● Exercise data:
################
- Coproporphyrinogen III <=> Coproporphyrin III. Coproporphyrinogen III + 3 Oxygen <=> Coproporphyrin III + 3 Hydrogen peroxide (R04178, EC 1.3.3.15). Catalysed by protoporphyrinogen/coproporphyrinogen III oxidase: KP001_15770.
- 13(1)-Oxo-magnesium-protoporphyrin IX 13-monomethyl ester <=> Divinylprotochlorophyllide. 13(1)-Oxo-magnesium-protoporphyrin IX 13-monomethyl ester + S-Adenosyl-L-methionine <=> Divinylprotochlorophyllide + 5'-Deoxyadenosine + L-Methionine (R06270, EC 1.21.98.3). Catalysed by anaerobic magnesium-protoporphyrin IX monomethyl ester cyclase: KP001_19470, KP001_19475, KP001_19550.
- 13(1)-Hydroxy-magnesium-protoporphyrin IX 13-monomethyl ester <=> 13(1)-Oxo-magnesium-protoporphyrin IX 13-monomethyl ester. 13(1)-Hydroxy-magnesium-protoporphyrin IX 13-monomethyl ester + S-Adenosyl-L-methionine <=> 13(1)-Oxo-magnesium-protoporphyrin IX 13-monomethyl ester + 5'-Deoxyadenosine + L-Methionine (R06269, EC 1.21.98.3). Catalysed by anaerobic magnesium-protoporphyrin IX monomethyl ester cyclase: KP001_19470, KP001_19475, KP001_19550.
- Magnesium protoporphyrin monomethyl ester <=> 13(1)-Hydroxy-magnesium-protoporphyrin IX 13-monomethyl ester. Magnesium protoporphyrin monomethyl ester + S-Adenosyl-L-methionine + H2O <=> 13(1)-Hydroxy-magnesium-protoporphyrin IX 13-monomethyl ester + 5'-Deoxyadenosine + L-Methionine (R06268, EC 1.21.98.3). Catalysed by anaerobic magnesium-protoporphyrin IX monomethyl ester cyclase: KP001_19470, KP001_19475, KP001_19550.
- Heme <=> Heme O. Heme + H2O + trans,trans-Farnesyl diphosphate <=> Heme O + Diphosphate (R07411, EC 2.5.1.141). Catalysed by heme o synthase: KP001_16485.
- 3-Phospho-D-glycerate <=> 3-Phospho-D-glyceroyl phosphate. ATP + 3-Phospho-D-glycerate <=> ADP + 3-Phospho-D-glyceroyl phosphate (R01512, EC 2.7.2.3). Catalysed by phosphoglycerate kinase: pgk (KP001_04565).
- 3-Phospho-D-glycerate <=> 3-Phosphonooxypyruvate. 3-Phospho-D-glycerate + NAD+ <=> 3-Phosphonooxypyruvate + NADH + H+ (R01513, EC 1.1.1.95). Catalysed by D-3-phosphoglycerate dehydrogenase / 2-oxoglutarate reductase: serA (KP001_06455).
- L-Serine <=> Pyruvate. L-Serine <=> Pyruvate + Ammonia (R00220, EC 4.3.1.19). Catalysed by threonine dehydratase: ilvA (KP001_18635).
- L-Cystathionine <=> L-Homocysteine. L-Cystathionine + H2O <=> L-Homocysteine + Ammonia + Pyruvate (R01286, EC 4.4.1.13). Catalysed by cysteine-S-conjugate beta-lyase: KP001_05170, KP001_05175; cysteine-S-conjugate beta-lyase: KP001_16405.
- L-Homocysteine <=> L-Methionine. 5-Methyltetrahydrofolate + L-Homocysteine <=> Tetrahydrofolate + L-Methionine (R00946, EC 2.1.1.13). Catalysed by 5-methyltetrahydrofolate--homocysteine methyltransferase: KP001_15080; methionine synthase / methylenetetrahydrofolate reductase (NADH): KP001_13145.
- 2-(2'-Methylthio)ethylmalic acid <=> 3-(2'-Methylthio)ethylmalic acid (R08620, EC 4.2.1.170). Catalysed by 3-isopropylmalate/(R)-2-methylmalate dehydratase large subunit: KP001_08325.
- 2-Oxo-5-methylthiopentanoic acid <=> Homomethionine. 2-Oxo-5-methylthiopentanoic acid + L-Amino acid <=> Homomethionine + 2-Oxo acid (R08622, EC 2.6.1.-). Catalysed by branched-chain amino acid aminotransferase: KP001_13360.
- L-Homocysteine <=> L-Methionine. 5-Methyltetrahydropteroyltri-L-glutamate + L-Homocysteine <=> Tetrahydropteroyltri-L-glutamate + L-Methionine (R04405, EC 2.1.1.14). Catalysed by 5-methyltetrahydropteroyltriglutamate--homocysteine methyltransferase: metE (KP001_08855).
- D-Glycerate <=> 2-Phospho-D-glycerate. D-Glycerate + ATP <=> 2-Phospho-D-glycerate + ADP (R08572, EC 2.7.1.165). Catalysed by glycerate 2-kinase: KP001_18970.
- 2-Phospho-D-glycerate <=> Phosphoenolpyruvate. 2-Phospho-D-glycerate <=> Phosphoenolpyruvate + H2O (R00658, EC 4.2.1.11). Catalysed by enolase 1/2/3: eno (KP001_20995).
- 2-Phospho-D-glycerate <=> 3-Phospho-D-glycerate (R01518, EC 5.4.2.11, 5.4.2.12). Catalysed by 2,3-bisphosphoglycerate-dependent phosphoglycerate mutase: gpmA (KP001_19335); 2,3-bisphosphoglycerate-independent phosphoglycerate mutase: gpmI (KP001_18205); 2,3-bisphosphoglycerate-independent phosphoglycerate mutase: KP001_03925.
- Ammonia <=> Carbamoyl phosphate. ATP + Ammonia + HCO3- <=> ADP + Carbamoyl phosphate + H2O (R00150, EC 2.7.2.2). Catalysed by carbamate kinase: arcC (KP001_09095).
- Ammonia <=> L-Glutamine. L-Glutamine + H2O <=> L-Glutamate + Ammonia (R00256, EC 3.5.1.2, 6.3.5.5). Catalysed by carbamoyl-phosphate synthase large subunit: carB; carbamoyl-phosphate synthase small subunit: carA; phosphoribosylformylglycinamidine synthase subunit PurQ / glutaminase: KP001_04600.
################
● Task details: The required output is every line from the one that holds "- Ammonia <=> Carbamoyl" through the last line of the listing above, retyped exactly and with nothing else.

● Answer area:
- Ammonia <=> Carbamoyl phosphate. ATP + Ammonia + HCO3- <=> ADP + Carbamoyl phosphate + H2O (R00150, EC 2.7.2.2). Catalysed by carbamate kinase: arcC (KP001_09095).
- Ammonia <=> L-Glutamine. L-Glutamine + H2O <=> L-Glutamate + Ammonia (R00256, EC 3.5.1.2, 6.3.5.5). Catalysed by carbamoyl-phosphate synthase large subunit: carB; carbamoyl-phosphate synthase small subunit: carA; phosphoribosylformylglycinamidine synthase subunit PurQ / glutaminase: KP001_04600.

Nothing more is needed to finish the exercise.